Presentation Skills Training: Using Negative Space to Captivate Your Audience
Pauses and silence—'negative space'—are powerful tools for capturing your audience’s attention, and their use should definitely be part of your presentation skills training. Comedian Dick Shawn's techniques demonstrate how to build suspense, control audience engagement, and make a lasting impression—skills that can be applied to any presentation you deliver.
Dick Shawn, comedian and film actor, once staged a one-man show he called “The Second Greatest Entertainer in the Whole Wide World”—a sendup of Sammy Davis Jr.’s signature self-billing. When the curtain went up on the first act, there was nothing on the stage but a large heap of crumpled-up newspapers. For several long seconds, nothing happened. Eventually, the pile of papers stirred, and Shawn himself, attired in shabby tweeds and a porkpie hat, would sit up in the midst of them, looking around at the audience as if he were as surprised to see them as they were to see him. From there he would slowly stand up, continuing to stare out at the audience, but saying nothing. At one point, without ever taking his eyes off the audience, he would reach into his pocket, pull out a banana, and start eating it.
Eventually, Shawn broke into the opening monologue of the show (“Used to be, the seeds in the grapes would slow you down, prevent you from eating too many, watering down your system. Now they invented seedless grapes. You can eat a pound of grapes in one sitting—but you have dysentery for a week!”), and the show expanded from there.
Shawn referred to this technique—of remaining silent with a whole house eagerly waiting for something to happen—as “digging yourself a hole.” It was a deliberate manipulation of the audience’s attention, meant to build suspense and anticipation. And it worked: by the time Shawn started speaking, the relief of the tension made the audience that much more receptive to his opening gags.
Shawn had trained himself to be comfortable working in that silence, and working with it, to focus the audience’s attention where he wanted it (on him), and getting laughs without saying a word. This same tool is available to every presenter—maybe not the getting laughs part, but definitely the ability to grab an audience’s attention and refocus it on themselves (audiences have remarkably short attention spans these days, thanks to you-know-whats). All a presenter has to do is to become deliberate about being silent, and to be comfortable letting silence be there.

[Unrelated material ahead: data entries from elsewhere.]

Alanine, aspartate and glutamate metabolism in Saccharomyces cerevisiae S288C
Subsystem of The Consensus Genome-Scale Metabolic Model of Yeast (hongzhonglu/digital_cell_course), a genome-scale metabolic model of Saccharomyces cerevisiae S288C. It holds 8 reactions and 9 genes.

1. 1-pyrroline-5-carboxylate dehydrogenase, EC 1.2.1.88
   1-pyrroline-5-carboxylate + 2 H2O + NAD -> H+ + L-glutamate + NADH  (mitochondrion)
   Genes: PUT2
   Evidence: PMID 387737
   Note: rxnDirection curated (PR #227)

2. 4-aminobutyrate transaminase, EC 2.6.1.19
   2-oxoglutarate + gamma-aminobutyrate -> L-glutamate + succinic semialdehyde  (cytoplasm)
   Genes: UGA1
   Evidence: PMID 10590462

3. aspartate transaminase, EC 2.6.1.1
   2-oxoglutarate + L-aspartate <-> L-glutamate + oxaloacetate  (cytoplasm)
   Genes: AAT2
   Evidence: PMID 1859361

4. glutamine synthetase, EC 6.3.1.2
   ammonium + ATP + L-glutamate -> ADP + H+ + L-glutamine + phosphate  (cytoplasm)
   Genes: GLN1
   Evidence: PMID 9611819

5. asparagine synthase (glutamine-hydrolysing), EC 6.3.5.4
   ATP + H2O + L-aspartate + L-glutamine -> AMP + diphosphate + H+ + L-asparagine + L-glutamate  (cytoplasm)
   Genes: ASN2 or ASN1
   Evidence: PMID 9881155

6. succinate-semialdehyde dehydrogenase (NADP), EC 1.2.1.16
   H2O + NADP(+) + succinic semialdehyde -> 2 H+ + NADPH + succinate  (cytoplasm)
   Genes: UGA2
   Evidence: PMID 11031268

7. aspartate transaminase, EC 2.6.1.1
   2-oxoglutarate + L-aspartate <-> L-glutamate + oxaloacetate  (peroxisome)
   Genes: AAT2
   Evidence: PMID 9288922

8. glutamate dehydrogenase (NADP), EC 1.4.1.4
   2-oxoglutarate + ammonium + H+ + NADPH -> H2O + L-glutamate + NADP(+)  (cytoplasm)
   Genes: GDH3 or GDH1
Path2Models BMID000000142406: Propanoate metabolism
Organism: Escherichia coli (strain ATCC 33849 / DSM 4235 / NCIB 12045 / K12 / DH1)
21 reactions and 39 genes.
The model assigns no subsystems; reactions are grouped by the KEGG pathway of their KEGG reaction. Arrows are two-way because the pipeline did not curate directions.

1. 3-Hydroxypropionyl-CoA hydro-lyase, EC 4.2.1.116, 4.2.1.17
   H2O + acryloyl-CoA(4-) <=> 3-hydroxypropanoyl-CoA(4-)  (intracellular)
   Genes: EcDH1_1316 or EcDH1_2252 or EcDH1_4135

2. beta-alanine:2-oxoglutarate aminotransferase, EC 2.6.1.19, 2.6.1.55
   3-oxopropanoate + L-glutamate <=> beta-alanine zwitterion + 2-oxoglutarate  (intracellular)
   Genes: EcDH1_1021 or EcDH1_2344 or MetaCyc_GJMW_1046_MONOMER or MetaCyc_GJMW_2391_MONOMER

3. L-Alanine:3-oxopropanoate aminotransferase, EC 2.6.1.18
   3-oxopropanoate + L-alanine zwitterion <=> beta-alanine zwitterion + pyruvate  (intracellular)
   Genes: EcDH1_1021 or EcDH1_2344

4. (2S,3R)-3-hydroxybutane-1,2,3-tricarboxylate pyruvate-lyase (succinate-forming), EC 4.1.3.30
   pyruvate + succinate(2-) <=> (2S,3R)-3-hydroxybutane-1,2,3-tricarboxylate  (intracellular)
   Genes: EcDH1_3275 or MetaCyc_GJMW_3343_MONOMER

5. (2S,3R)-3-Hydroxybutane-1,2,3-tricarboxylate hydro-lyase, EC 4.2.1.99
   (2S,3R)-3-hydroxybutane-1,2,3-tricarboxylate <=> (Z)-but-2-ene-1,2,3-tricarboxylate + H2O  (intracellular)
   Genes: EcDH1_3484 or MetaCyc_GJMW_3562_MONOMER

6. 2-Hydroxybutane-1,2,3-tricarboxylate hydro-lyase, EC 4.2.1.79
   (2R,3S)-2-methylcitrate <=> (Z)-but-2-ene-1,2,3-tricarboxylate + H2O  (intracellular)
   Genes: EcDH1_3272

7. glycerone-phosphate phosphate-lyase (methylglyoxal-forming), EC 4.2.3.3
   methylglyoxal + phosphate <=> glycerone phosphate  (intracellular)
   Genes: EcDH1_2680 or MetaCyc_GJMW_2731_MONOMER

8. Propane-1,2-diol:NAD+ oxidoreductase, EC 1.1.1.77
   H(+) + NADH(2-) + (S)-lactaldehyde <=> propane-1,2-diol + NAD(+)  (intracellular)
   Genes: EcDH1_0889

9. Acetyl-CoA:carbon-dioxide ligase (ADP-forming), EC 6.4.1.2
   H(+) + malonyl-CoA(5-) + ADP + phosphate <=> acetyl-CoA(4-) + ATP + bicarbonate  (intracellular)
   Genes: EcDH1_0450 or EcDH1_0451 or EcDH1_1340 or EcDH1_3418

10. Acetyl-CoA:acetyl-CoA C-acetyltransferase, EC 2.3.1.16, 2.3.1.9
   CoA + acetoacetyl-CoA(4-) <=> 2 acetyl-CoA(4-)  (intracellular)
   Genes: EcDH1_0846 or EcDH1_1434

11. Acetoacetyl-CoA:acetate CoA-transferase, EC 2.8.3.8
   acetoacetate + acetyl-CoA(4-) <=> acetoacetyl-CoA(4-) + acetate  (intracellular)
   Genes: EcDH1_1436 or EcDH1_1437

12. ATP:propanoate phosphotransferase, EC 2.7.2.1, 2.7.2.15
   ATP + propionate <=> propanoyl phosphate + ADP  (intracellular)
   Genes: EcDH1_0588 or EcDH1_1360 or MetaCyc_GJMW_600_MONOMER or MetaCyc_GJMW_1396_MONOMER

13. propanoyl-CoA:phosphate propanoyltransferase, EC 2.3.1.8, 2.3.1.n10
   CoA + propanoyl phosphate <=> propionyl-CoA(4-) + phosphate  (intracellular)
   Genes: EcDH1_1359

14. propanoyl-CoA:formate C-propanoyltransferase, EC 2.3.1.54
   formate + propionyl-CoA(4-) <=> CoA + 2-oxobutanoate  (intracellular)
   Genes: EcDH1_0589 or EcDH1_2740 or EcDH1_2819 or EcDH1_4035

15. (S)-methylmalonyl-CoA carboxy-lyase (propanoyl-CoA-forming), EC 4.1.1.41
   H(+) + (S)-methylmalonyl-CoA(5-) <=> CO(2) + propionyl-CoA(4-)  (intracellular)
   Genes: EcDH1_0774

16. Propionyladenylate:CoA propionyltransferase, EC 6.2.1.1, 6.2.1.17
   H(+) + AMP + propionyl-CoA(4-) <=> CoA + propanoyl-AMP(1-)  (intracellular)
   Genes: EcDH1_3271 or EcDH1_3923

17. ATP:propanoate adenylyltransferase, EC 2.8.3.1, 6.2.1.1, 6.2.1.17
   H(+) + ATP + propionate <=> diphosphate(3-) + propanoyl-AMP(1-)  (intracellular)
   Genes: EcDH1_3271 or EcDH1_3923

18. propanoyl-CoA:oxaloacetate C-propanoyltransferase (thioester-hydrolysing, 1-carboxyethyl-forming), EC 2.3.3.5, 4.1.3.31
   H2O + oxaloacetate + propionyl-CoA(4-) <=> H(+) + (2R,3S)-2-methylcitrate + CoA  (intracellular)
   Genes: EcDH1_3273

19. Succinate:CoA ligase (ADP-forming), EC 6.2.1.4, 6.2.1.5
   ADP + phosphate + succinyl-CoA(5-) <=> CoA + succinate(2-) + ATP  (intracellular)
   Genes: EcDH1_2907 or EcDH1_2908

20. Succinate:CoA ligase (GDP-forming), EC 6.2.1.4
   H(+) + CoA + succinate(2-) + GTP <=> GDP(2-) + phosphate + succinyl-CoA(5-)  (intracellular)
   Genes: EcDH1_2907 or EcDH1_2908

21. (R)-Methylmalonyl-CoA CoA-carbonylmutase, EC 5.4.99.2
   succinyl-CoA(5-) <=> (R)-methylmalonyl-CoA(5-)  (intracellular)
   Genes: EcDH1_0776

Silence or pauses also allow for audience attention to adjust, to process, to catch up, to rest, to get ready. All of which are things you as presenter want your audience to be doing throughout the presentation. Give your audience plenty of opportunities to do these things. Which simply means learning to punctuate your speech delivery with brief pauses. Make a point, pause to let it land before launching into the next one. Over time you will find a natural cadence for this, one that suits the presentation you are making.

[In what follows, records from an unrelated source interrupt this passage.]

One subsystem of AGORA2 Escherichia coli KTE67, a genome-scale metabolic model of Escherichia coli KTE67, version 2.01: 3 reactions and 5 genes.

1. 3alpha,7alpha,24-trihydroxy-5beta-cholestanoyl-CoA oxidoreductase (NAD)
   25(S)-trihydroxycoprostanoyl-CoA + Nicotinamide adenine dinucleotide <-> 3a,7a-Dihydroxy-5b-24-oxocholestanoyl-CoA + proton + Nicotinamide adenine dinucleotide - reduced  (cytosol)
   Genes: A1U7_RS06825 or A1U7_RS21305

2. 11-Deoxycorticosterone ketol-isomerase
   11-deoxycorticosterone <-> 20-Hydroxy-3-oxopregn-4-en-21-al  (cytosol)
   Genes: A1U7_RS04930 or WP_000724179.1

3. Steryl-Sulfatase, EC 3.1.6.2
   3beta-hydroxyandrost-5-en-17-one 3-sulfate(1-) + Water -> 3beta-hydroxyandrost-5-en-17-one + proton + sulfate  (cytosol)
   Genes: A1U7_RS22195

Subsystem: Steroid metabolism
One subsystem of 459472.19 (emmamglass/ProbioticsAndWomensHealth), a genome-scale metabolic model of Planococcus glaciei: 12 reactions and 32 genes.
The model file names no subsystems; reactions are grouped by the subsystem or pathway that their identifiers have in BiGG, VMH, KEGG or MetaCyc.

reaction | equation | compartment | EC | gene rule | PMID
ICL | D-threo-Isocitric acid ⇌ Glyoxalate + Succinate | cytosol | 4.1.3.1 | pgq:FK545_01670 | -
Glyoxylate Reductase (Nadp+) | NADP + Glycolate ⇌ NADPH + Glyoxalate + H+ | cytosol | 1.1.1.26, 1.1.1.79 | pll:I858_009015 or halu:HUG12_08345 | -
Glycolate dehydrogenase (NAD) | NAD + Glycolate ⇌ NADH + Glyoxalate + H+ | cytosol | 1.1.1.26, 1.1.1.29, 1.1.99.14 | bko:CKF48_21100 or pgq:FK545_03830 | -
CAT | 2 H2O2 → 2 H2O + O2 | cytosol | 1.11.1.21, 1.11.1.6 | pku:AUO94_15485 or rsa:RSal33209_0845 or prt:AUC31_12620 or pgq:FK545_09210 | -
Aminomethyltransferase | NAD + Glycine + Tetrahydrofolate ⇌ 5-10-Methylenetetrahydrofolate + NADH + CO2 + NH3 | cytosol | 1.4.4.2, 1.8.1.4, 2.1.2.10 | prt:AUC31_02110 or sure:SporoP32a_14210 or pgq:FK545_16095 or play:DNR44_012855 or sun:SUN_1210 or pln:Plano_1339 or pln:Plano_2022 or pln:Plano_1366 or pgq:FK545_13870 | -
tartrate dehydrogenase | Tartrate + NAD ⇌ Oxaloglycolate + NADH + H+ | cytosol | 1.1.1.93 | pfae:AJGP001_14940 or vne:CFK40_17515 | -
meso-Tartaric acid:NAD+ oxidoreductase | meso-Tartrate + NAD ⇌ NADH + H+ + Oxaloglycolate | cytosol | 1.1.1.93 | pfae:AJGP001_14940 or vne:CFK40_17515 | -
Phosphoglycolate Phosphatase, Glyoxysomal | 2-Phosphoglycolate + H2O → Phosphate + Glycolate | cytosol | 3.1.3.18 | bpb:bpr_I0670 or oih:OB1713 or ruk:A4V00_10210 or suh:SAMSHR1132_05160 or pgq:FK545_06925 or pgq:FK545_17305 | -
(2S)-ethylmalonyl-CoA epimerase | Ethylmalonyl-CoA ⇌ (2R)-ethylmalonyl-CoA | cytosol | 5.1.99.1 | pgq:FK545_16290 or gfe:Gferi_16885 | -
Nad+ Oxidoreductase | NAD + Formate → NADH + CO2 | cytosol | 1.17.1.9, 1.2.1.2 | pmar:B0X71_14010 | -
(3R)-3-Hydroxybutanoyl-CoA hydro-lyase | (R)-3-Hydroxybutanoyl-CoA ⇌ H2O + Crotonyl-CoA | cytosol | 4.2.1.55 | pgq:FK545_14955 or pgq:FK545_17035 | -
Glycolaldehyde Dehydrogenase | H2O + NAD + Glycolaldehyde → NADH + 2 H+ + Glycolate | cytosol | 1.2.1.21 | pgq:FK545_11500 | -

Genes: pgq:FK545_01670, pll:I858_009015, halu:HUG12_08345, bko:CKF48_21100, pgq:FK545_03830, pku:AUO94_15485, rsa:RSal33209_0845, prt:AUC31_12620, pgq:FK545_09210, prt:AUC31_02110, sure:SporoP32a_14210, pgq:FK545_16095, play:DNR44_012855, sun:SUN_1210, pln:Plano_1339, pln:Plano_2022, pln:Plano_1366, pgq:FK545_13870, pfae:AJGP001_14940, vne:CFK40_17515, bpb:bpr_I0670, oih:OB1713, ruk:A4V00_10210, suh:SAMSHR1132_05160, pgq:FK545_06925, pgq:FK545_17305, pgq:FK545_16290, gfe:Gferi_16885, pmar:B0X71_14010, pgq:FK545_14955, pgq:FK545_17035, pgq:FK545_11500

Subsystem: Glyoxylate and dicarboxylate metabolism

Which brings up the subject of time. Obviously, pausing more will make the presentation (a little) longer. So this is an opportunity to review your overall script with an eye to even more conciseness This will focus attention on the really significant points you know you need to make. And will help give each one of them the separate attention it deserves.
The composer John Cage contended that the spaces between the notes are just as integral to the music as the notes themselves. Chopin is famous for stretching the space before the next note to the breaking point, building anticipation and maximizing the feeling of resolution when it finally arrives. Not to get too metaphysical about this, but a presentation is really a long silence punctuated by bursts of speech. In a way, a presenter or speaker is not so much pumping out a stream of words, as deciding how to decorate the silence which both speaker and audience inhabit together.
So don’t shy away from silence, mostly in the form of deliberate pauses, during a presentation. They are like commas in text—we expect them to be there. Experiment; discover its ability to command your audience’s attention. You will find every bit as powerful a device as giant fonts, bold type, or a louder voice.